Short term: I see 6.3k as the key short term support, any breakdown below that level would likely lead to a test of our key annual support of 5.8-5.9k.
Longer term: The longer term, key support is at the 5.8-5.9k area, which is our yearly lows. Any high-volume breakdown below this key support would likely lead to a bloodbath and a draw down to the low 5K area where support has been found in the past.
Key Support: 6300, 5900
Key Resistance: 6500, 6600, 6800
Actions: Buckle up for a bumpy ride. We are currently in what we call a ‘no-trade’ zone; it would be best to wait and see for some convincing price action in one direction or another before entering into new positions. If I see a breakdown to 6.2k, I would likely short it down to the 5.8-5.9k retest.
Fear & Greed
We’ve actually upped the F&G index since yesterday, which indicates bearish action is likely to continue.
Around the corner:
September 7th - EthGlobal Hackathon
September 8th - Ethereum Industry Summit
September 9th - WandX Mainnet Launch
September 10th - VRS Mainnet Launch
September 19th - Cboe XBT Expiration Date
What I’m reading today:
In which I explore the three major theories that were floating around the price action that took place on Wednesday.
It’s often an exercise in futility to ascribe price movements to specific events, but people often do so. I wrote this partially as a way to explore the reasons but also to illustrate that often the convenient narrative is wrong. Many people were blaming the Goldman Sachs article or the movement of Silk Road bitcoins — but neither of these theories actually pan out.
I present the abbreviated version of the theories here. If you want to go more in depth, check out the article!
Theory 1: Goldman’s announcement about rolling back a trading desk affected the markets, as reported by multiple headlines.
Chart says it all.
Theory 2: Silk Road Bitcoins were dumped on the market and drove down the price considerably.
Silk Road bitcoins were moved mostly to Bitfinex, so if they dumped then we would see Bitfinex going down first. However, the price charts show BitMEX was the exchange that led the dump.

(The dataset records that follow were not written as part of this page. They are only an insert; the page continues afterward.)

19. 3,4-Dihydroxyphenylacetaldehyde:NAD+ oxidoreductase, EC 1.2.1.3, 1.1.1.70
   H2O + NAD + Protocatechuatealdehyde <=> 2 H+ + NADH + Homoprotocatechuate  (cytosol)
   Genes: NC_019729_1_3263756_3262269 or NC_019729_1_6496397_6495135 or NC_019729_1_976207_977715

20. trans-Oct-2-enoyl-CoA reductase, EC 1.3.1.38
   H+ + NADPH + (2E)-Octenoyl-CoA => NADP + Octanoyl-CoA  (cytosol)

21. trans-Dodec-2-enoyl-CoA reductase, EC 1.3.1.38
   H+ + NADPH + (2E)-Dodecenoyl-CoA => NADP + Lauroyl-CoA  (cytosol)

22. (S)-Methylmalonate semialdehyde:NAD+ oxidoreductase, EC 1.2.1.3, 1.1.1.70
   H2O + NAD + 3-Oxo-2-methylpropanoate <=> 2 H+ + NADH + Methylmalonate  (cytosol)
   Genes: NC_019729_1_3263747_3262245 or NC_019729_1_6496397_6495135 or NC_019729_1_976207_977715

23. trans-Tetradec-2-enoyl-CoA reductase, EC 1.3.1.38
   H+ + NADPH + (2E)-Tetradecenoyl-CoA => NADP + Myristoyl-CoA  (cytosol)

24. Imidazole acetaldehyde:NAD+ oxidoreductase, EC 1.2.1.3, 1.1.1.70
   H2O + NAD + Imidazole acetaldehyde <=> 2 H+ + NADH + 4-Imidazoleacetate  (cytosol)
   Genes: NC_019729_1_3263747_3262245 or NC_019729_1_6496397_6495135 or NC_019729_1_976207_977715

25. 4-Hydroxyphenylethanol:NAD+ oxidoreductase, EC 1.1.1.1
   NAD + Tyrosol <=> H+ + NADH + 4-Hydroxyphenylacetaldehyde  (cytosol)
   Genes: NC_019729_1_6436876_6439458

26. trans-Dec-2-enoyl-CoA reductase, EC 1.3.1.38
   H+ + NADPH + (2E)-Decenoyl-CoA => NADP + Decanoyl-CoA  (cytosol)

27. rxn03282, EC 1.1.1.1
   NAD + 5beta-Cholestane-3alpha,7alpha,26-triol <=> H+ + NADH + 3alpha,7alpha-Dihydroxy-5beta-cholestan-26-al  (cytosol)
   Genes: NC_019729_1_6436876_6439458

28. 3alpha,7alpha-Dihydroxy-5beta-cholestan-26-al:NAD+ oxidoreductase, EC 1.2.1.3, 1.1.1.70
   H2O + NAD + 3alpha,7alpha-Dihydroxy-5beta-cholestan-26-al <=> 2 H+ + NADH + 3alpha,7alpha-Dihydroxy-5beta-cholestanate  (cytosol)
   Genes: NC_019729_1_3263747_3262245 or NC_019729_1_6496397_6495135 or NC_019729_1_976207_977715

29. 3,4-Dihydroxyphenylethyleneglycol:NAD+ oxidoreductase, EC 1.1.1.1
   NAD + 3,4-Dihydroxyphenylethyleneglycol <=> H+ + NADH + 3,4-Dihydroxymandelaldehyde  (cytosol)
   Genes: NC_019729_1_6436876_6439458

30. 3,4-Dihydroxymandelaldehyde:NAD+ oxidoreductase, EC 1.2.1.3, 1.1.1.70
   H2O + NAD + 3,4-Dihydroxymandelaldehyde <=> 2 H+ + NADH + Dihydroxymandelic acid  (cytosol)
   Genes: NC_019729_1_3263747_3262245 or NC_019729_1_6496397_6495135 or NC_019729_1_976207_977715

31. 3-Methoxy-4-hydroxyphenylglycolaldehyde:NAD+ oxidoreductase, EC 1.2.1.3, 1.1.1.70
   H2O + NAD + 3-Methoxy-4-hydroxyphenylglycolaldehyde <=> 2 H+ + NADH + Vanillylmandelic acid  (cytosol)
   Genes: NC_019729_1_3263747_3262245 or NC_019729_1_6496397_6495135 or NC_019729_1_976207_977715

32. 5-Hydroxyindoleacetaldehyde:NAD+ oxidoreductase, EC 1.2.1.3, 1.1.1.70
   H2O + NAD + 5-Hydroxyindoleacetaldehyde <=> 2 H+ + NADH + 5-Hydroxyindoleacetate  (cytosol)
   Genes: NC_019729_1_3263747_3262245 or NC_019729_1_6496397_6495135 or NC_019729_1_976207_977715

33. N4-Acetylaminobutanal:NAD+ oxidoreductase, EC 1.2.1.3, 1.1.1.70
   H2O + NAD + N4-Acetylaminobutanal <=> 2 H+ + NADH + 4-Acetamidobutanoate  (cytosol)
   Genes: NC_019729_1_3263747_3262245 or NC_019729_1_6496397_6495135 or NC_019729_1_976207_977715

34. Chloroacetaldehyde:NAD+ oxidoreductase, EC 1.2.1.3, 1.1.1.70
   H2O + NAD + 2-Chloroethanal <=> 2 H+ + NADH + Chloroacetic acid  (cytosol)
   Genes: NC_019729_1_3263747_3262245 or NC_019729_1_6496397_6495135 or NC_019729_1_976207_977715

35. 3-Methylbutanol:NAD(P) oxidoreductase, EC 1.1.1.1
   NAD + Isoamyl alcohol <=> H+ + NADH + 3-Methylbutanal  (cytosol)
   Genes: NC_019729_1_6436876_6439458

36. Aldehyde:NAD+ oxidoreductase, EC 1.2.1.3, 1.1.1.70
   H2O + NAD + Perillaldehyde <=> 2 H+ + NADH + Perillic acid  (cytosol)
   Genes: NC_019729_1_3263747_3262245 or NC_019729_1_6496397_6495135 or NC_019729_1_976207_977715

37. 1-hydroxymethylnaphthalene:NAD+ oxidoreductase, EC 1.1.1.1
   NAD + 1-Naphthalenemethanol <=> H+ + NADH + 1-Naphthaldehyde  (cytosol)
   Genes: NC_019729_1_6436876_6439458

38. (2-naphthyl)methanol:NAD+ oxidoreductase, EC 1.1.1.1
   NAD + (2-Naphthyl)methanol <=> H+ + NADH + 2-Naphthaldehyde  (cytosol)
   Genes: NC_019729_1_6436876_6439458

39. trans-Hex-2-enoyl-CoA reductase, EC 1.3.1.38
   H+ + NADPH + (2E)-Hexenoyl-CoA => NADP + Hexanoyl-CoA  (cytosol)

40. Trichloroethanol:NAD+ oxidoreductase, EC 1.1.1.1
   H+ + NADH + Chloral hydrate => H2O + NAD + Trichloroethanol  (cytosol)
   Genes: NC_019729_1_6436876_6439458

41. FACOAL140(ISO), EC 6.2.1.3
   ATP + CoA + fa1 => PPi + AMP + fa1coa  (cytosol)

42. FACOAL150(anteiso), EC 6.2.1.3
   ATP + CoA + fa4 => PPi + AMP + fa4coa  (cytosol)

43. FACOAL150(ISO), EC 6.2.1.3
   ATP + CoA + fa3 => PPi + AMP + fa3coa  (cytosol)

44. FACOAL160(ISO), EC 6.2.1.3
   ATP + CoA + fa6 => PPi + AMP + fa6coa  (cytosol)

45. FACOAL170(anteiso), EC 6.2.1.3
   ATP + CoA + fa12 => PPi + AMP + fa12coa  (cytosol)

46. FACOAL170(ISO), EC 6.2.1.3
   ATP + CoA + fa11 => PPi + AMP + fa11coa  (cytosol)

47. acyl-coenzyme A ligase, EC 6.2.1.3
   ATP + CoA + Myristic acid => PPi + H+ + AMP + Myristoyl-CoA  (cytosol)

Theory 3: It was a technical breakdown, and large sellers saw an opportunity to crash the price.
Massive uptick in shorts on Sept 3nd failed to drive down price.
Following the shorts failure to drive down the price, retail traders began to pile in longs as they felt safe in a seemingly “bullish” market structure.
This piling on of longs set up the market structure to be weaker, as a long squeeze became a real possibility if the price took a turn for the worse.
Of course, that’s exactly what happened, and once the price dropped, these longs were forced underwater. Retail traders will often close positions quickly when in the red, and we saw that effect take place as the dump kept cascading.